OUR brains had a lot to process this year so if your nightmares have involved some pretty weird shit, you’re not alone. Wake up with a jolt from these:
Shopping without a face mask
You’re in a busy Waitrose, everyone’s staring at you and the security guard is following you around. But unlike in real life it’s not because you look like a shoplifter, it’s because you’re a pariah not wearing a face mask. Luckily you wake up before being torn limb-from-limb by yummy mummies.

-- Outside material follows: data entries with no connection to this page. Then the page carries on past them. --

Cholesterol metabolism in Listeria monocytogenes serotype 7 SLCC 2482
Subsystem of AGORA 1.03 Listeria monocytogenes serotype 7 SLCC 2482, a genome-scale metabolic model of Listeria monocytogenes serotype 7 SLCC 2482. It holds 4 reactions and 6 genes.

reaction | equation | compartment | EC | gene rule | PMID
Dimethylallyltranstransferase | Dimethylallyl diphosphate + Isopentenyl diphosphate => Geranyl diphosphate + Diphosphate | cytosol | 2.5.1.1 | 863767.5.peg.1420 | -
Geranyltranstransferase | Geranyl diphosphate + Isopentenyl diphosphate => Farnesyl diphosphate + Diphosphate | cytosol | 2.5.1.10 | 863767.5.peg.1420 | -
Farnesyltranstransferase | Farnesyl diphosphate + Isopentenyl diphosphate => 2-trans,6-trans,10-trans-geranylgeranyl diphosphate(3-) + Diphosphate | cytosol | 2.5.1.29 | (863767.5.peg.1997 or 863767.5.peg.2662) or (863767.5.peg.1995 or 863767.5.peg.2663) | -
Farnesyltranstransferase (Trans, Trans, Cis-Geranylgeranyl Diphosphate-Generating) | Farnesyl diphosphate + Isopentenyl diphosphate => Diphosphate + trans,trans,cis-Geranylgeranyl diphosphate | cytosol | 2.5.1.- | 863767.5.peg.1371 | -
Citrate cycle (TCA cycle) in Chlamydomonas reinhardtii
Subsystem of Chlamydomonas_reinhardtii_SEED_model (FarukEfe/McMasterU-iGEM-2025-Modelling), a genome-scale metabolic model of Chlamydomonas reinhardtii. It holds 16 reactions and 12 genes.
The model file names no subsystems; reactions are grouped by the subsystem or pathway that their identifiers have in BiGG, VMH, KEGG or MetaCyc.

reaction | equation | compartment | EC | gene rule | PMID
rxn00248_c0: (S)-malate:NAD+ oxidoreductase | NAD + L-Malate <-> NADH + Oxaloacetate + H+ | cytosol_0 | 1.1.1.299, 1.1.1.37 | Cre10.g423250.t1.2 or Cre03.g194850.t1.2 or Cre12.g483950.t1.2 or Cre02.g145800.t1.2 | -
rxn00257_c0: acetyl CoA oxaloacetate C acetyltransferase pro S carboxymethyl forming ADP phosphorylating | ATP + CoA + Citrate <-> ADP + Phosphate + Acetyl-CoA + Oxaloacetate | cytosol_0 | 2.3.3.8 | Cre05.g241850.t1.2 or Cre02.g088600.t1.2 | -
rxn00248_d0: (S)-malate:NAD+ oxidoreductase | NAD + L-Malate <-> NADH + Oxaloacetate + H+ | stroma_0 | 1.1.1.299, 1.1.1.37 | Cre10.g423250.t1.2 or Cre03.g194850.t1.2 or Cre12.g483950.t1.2 or Cre02.g145800.t1.2 | -
rxn00248_m0: (S)-malate:NAD+ oxidoreductase | NAD + L-Malate <-> NADH + Oxaloacetate + H+ | mitochondria_0 | 1.1.1.299, 1.1.1.37 | Cre10.g423250.t1.2 or Cre03.g194850.t1.2 or Cre12.g483950.t1.2 or Cre02.g145800.t1.2 | -
rxn19316_m0: citrate condensing enzyme m0 | H2O + Acetyl-CoA + Oxaloacetate -> CoA + H+ + Citrate | mitochondria_0 | 2.3.3.1, 2.3.3.16, 2.3.3.3 | Cre12.g514750.t1.2 or Cre03.g149100.t1.2 | -
rxn00974_m0: citrate hydro lyase cis aconitate forming m0 | Citrate <-> H2O + cis-Aconitate | mitochondria_0 | 4.2.1.3, 4.2.1.4 | unknown gene | -
rxn15280_m0: isocitrate hydro lyase cis aconitate forming m0 | D-threo-Isocitric acid <-> H2O + cis-Aconitate | mitochondria_0 | 4.2.1.3 | unknown gene | -
rxn00248_x0: (S)-malate:NAD+ oxidoreductase | NAD + L-Malate <-> NADH + Oxaloacetate + H+ | peroxisome_0 | 1.1.1.299, 1.1.1.37 | Cre10.g423250.t1.2 or Cre03.g194850.t1.2 or Cre12.g483950.t1.2 or Cre02.g145800.t1.2 | -
rxn19316_x0: citrate condensing enzyme x0 | H2O + Acetyl-CoA + Oxaloacetate -> CoA + H+ + Citrate | peroxisome_0 | 2.3.3.1, 2.3.3.16, 2.3.3.3 | Cre12.g514750.t1.2 or Cre03.g149100.t1.2 | -
rxn00285_m0: Succinate:CoA ligase (ADP-forming) | ATP + CoA + Succinate <-> ADP + Phosphate + Succinyl-CoA | mitochondria_0 | 6.2.1.5 | Cre03.g193850.t1.2 or Cre17.g703700.t1.1 | -
rxn00799_m0: S malate hydro lyase fumarate forming m0 | L-Malate <-> H2O + Fumarate | mitochondria_0 | 4.2.1.2 | Cre01.g020223.t1.1 | -
rxn00974_c0: citrate hydro lyase cis aconitate forming | Citrate <-> H2O + cis-Aconitate | cytosol_0 | 4.2.1.3, 4.2.1.4 | unknown gene | -
rxn15280_c0: isocitrate hydro lyase cis aconitate forming | D-threo-Isocitric acid <-> H2O + cis-Aconitate | cytosol_0 | 4.2.1.3 | unknown gene | -
rxn00974_d0: citrate hydro lyase cis aconitate forming d0 | Citrate <-> H2O + cis-Aconitate | stroma_0 | 4.2.1.3, 4.2.1.4 | unknown gene | -
rxn15280_d0: isocitrate hydro lyase cis aconitate forming d0 | D-threo-Isocitric acid <-> H2O + cis-Aconitate | stroma_0 | 4.2.1.3 | unknown gene | -
rxn15056_m0: Isocitrate NAD plus oxidoreductase decarboxylating m0 | NAD + D-threo-Isocitric acid -> NADH + CO2 + 2-Oxoglutarate | mitochondria_0 | 1.1.1.286, 1.1.1.41 | Cre02.g143250.t1.2 | -
AAA027L17_SEED_model (celawson87/reverseEcology): Histidine metabolism
Organism: an organism or community that the file does not name
11 reactions and 12 genes.
The model file names no subsystems; reactions are grouped by the subsystem or pathway that their identifiers have in BiGG, VMH, KEGG or MetaCyc.

- Imidazole acetaldehyde + H2O + NAD → 2 H+ + NADH + 4-Imidazoleacetate in the cytosol_0. Imidazole acetaldehyde:NAD+ oxidoreductase (EC 1.2.1.3), encoded by AAA027L17_AnnotatedGenome.CDS.1076.
- L-histidinol-phosphate + 2-Oxoglutarate ⇌ imidazole acetol-phosphate + L-Glutamate in the cytosol_0. 5-Amino-2-oxopentanoate:2-oxoglutarate aminotransferase (EC 2.6.1.9), encoded by AAA027L17_AnnotatedGenome.CDS.1596 and unknown gene.
- 5-Formiminotetrahydrofolate + L-Glutamate ⇌ N-Formimino-L-glutamate + Tetrahydrofolate in the cytosol_0. 5-Formiminotetrahydrofolate:L-glutamate N-formiminotransferase (EC 2.1.2.5), encoded by AAA027L17_AnnotatedGenome.CDS.1095.
- L-Histidinol + NAD ⇌ L-Histidinal + H+ + NADH in the cytosol_0. L-Histidinol:NAD+ oxidoreductase (EC 1.1.1.23), encoded by AAA027L17_AnnotatedGenome.CDS.1875 or AAA027L17_AnnotatedGenome.CDS.1597.
- L-Histidinal + H2O + NAD → 2 H+ + L-Histidine + NADH in the cytosol_0. L-Histidinal:NAD+ oxidoreductase (EC 1.1.1.23), encoded by AAA027L17_AnnotatedGenome.CDS.1875 or AAA027L17_AnnotatedGenome.CDS.1597.
- ATP + PRPP → PPi + Phosphoribosyl-ATP in the cytosol_0. 1-(5-Phospho-D-ribosyl)-ATP:pyrophosphate phosphoribosyl-transferase (EC 2.4.2.17), encoded by AAA027L17_AnnotatedGenome.CDS.1598.
- H2O + Phosphoribosyl-ATP → Phosphoribosyl-AMP + PPi in the cytosol_0. Phosphoribosyl-ATP pyrophosphohydrolase (EC 3.6.1.31), encoded by AAA027L17_AnnotatedGenome.CDS.1698 and AAA027L17_AnnotatedGenome.CDS.1697.
- H2O + Phosphoribosyl-AMP ⇌ phosphoribosylformiminoaicar-phosphate in the cytosol_0. 1-(5-phospho-D-ribosyl)-AMP 1,6-hydrolase (EC 3.5.4.19), encoded by AAA027L17_AnnotatedGenome.CDS.1698 and AAA027L17_AnnotatedGenome.CDS.1697.
- phosphoribosylformiminoaicar-phosphate ⇌ phosphoribulosylformimino-AICAR-phosphate in the cytosol_0. N-(5'-Phospho-D-ribosylformimino)-5-amino-1- (EC 5.3.1.16), encoded by AAA027L17_AnnotatedGenome.CDS.1695.
- phosphoribulosylformimino-AICAR-phosphate + L-Glutamine → H+ + AICAR + L-Glutamate + D-erythro-imidazol-glycerol-phosphate in the cytosol_0. Imidazole-glycerol-3-phosphate synthase (EC 2.4.2.-, 4.1.3.-, 4.3.2.10), encoded by AAA027L17_AnnotatedGenome.CDS.1696 and AAA027L17_AnnotatedGenome.CDS.1694.
- D-erythro-imidazol-glycerol-phosphate → imidazole acetol-phosphate + H2O in the cytosol_0. D-erythro-1-(Imidazol-4-yl)glycerol 3-phosphate hydro-lyase (EC 4.2.1.19), encoded by AAA027L17_AnnotatedGenome.CDS.1693.
ubiquinol-8 biosynthesis (eukaryotic) in Bifidobacterium eulemuris
Subsystem of 1765219.0 (lanl/friendlyNets), a genome-scale metabolic model of Bifidobacterium eulemuris. It holds 3 reactions.
The model file names no subsystems; reactions are grouped by the subsystem or pathway that their identifiers have in BiGG, VMH, KEGG or MetaCyc.

reaction | equation | compartment | EC | gene rule | PMID
RXN-9277 | NADPH + O2 + H+ + 3-Octaprenyl-4-hydroxybenzoate → 3,4-dihydroxy-5-all-trans-octaprenylbenzoate + H2O + NADP | cytosol | 1.14.13.- | - | -
3-octaprenyl-4,5-dihydroxybenzoate methyltransferase | S-Adenosyl-L-methionine + 3,4-dihydroxy-5-all-trans-octaprenylbenzoate → S-Adenosyl-homocysteine + H+ + 3-(3,7,11,15,19,23-octamethyltetracosa-2,6,10,14,18,22-hexaenyl) -4-hydroxy-5-methoxy-benzoic acid | cytosol | 2.1.1.114 | - | -
RXN-9283 | 3-(3,7,11,15,19,23-octamethyltetracosa-2,6,10,14,18,22-hexaenyl) -4-hydroxy-5-methoxy-benzoic acid + H+ → CO2 + 2-Octaprenyl-6-methoxyphenol | cytosol | 4.1.1.- | - | -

Attack of the vaccine mutants
Most of the population have been vaccinated against Covid, but they’ve all turned into hideous mutants. The worst thing isn’t that these terrifying creatures are on a deadly rampage, hunting down people like you who haven’t had the jab yet, it’s that the anti-vaxxers were right all along.
Being in the bath with Dominic Cummings
A blue rubber duck with a Tory logo is floating past your nose and Dominic Cummings is spooning you. This disturbed dream reaches its climax when, just as you’re waking up with sleep paralysis, he goes for a cheeky reach-around and there’s nothing you can do about it.
Your favourite pub closes down
In happier times you were in the Lamb & Crown almost every night, but two lockdowns and three tiers are too much to handle and it closes. You know it’ll be flats within a year, inhabited by anodyne people who insist on playing Coldplay out of the window at medium volume. It’s worth checking the internet to be sure this actually just a dream.
You accidentally voted Leave
You’ve been so worried about the effects of a no-deal Brexit that you dream your hand spasmed as you marked the referendum ballot paper and you accidentally voted Leave. You’ll wake up and spend the rest of your life wondering if you really did mark the wrong box.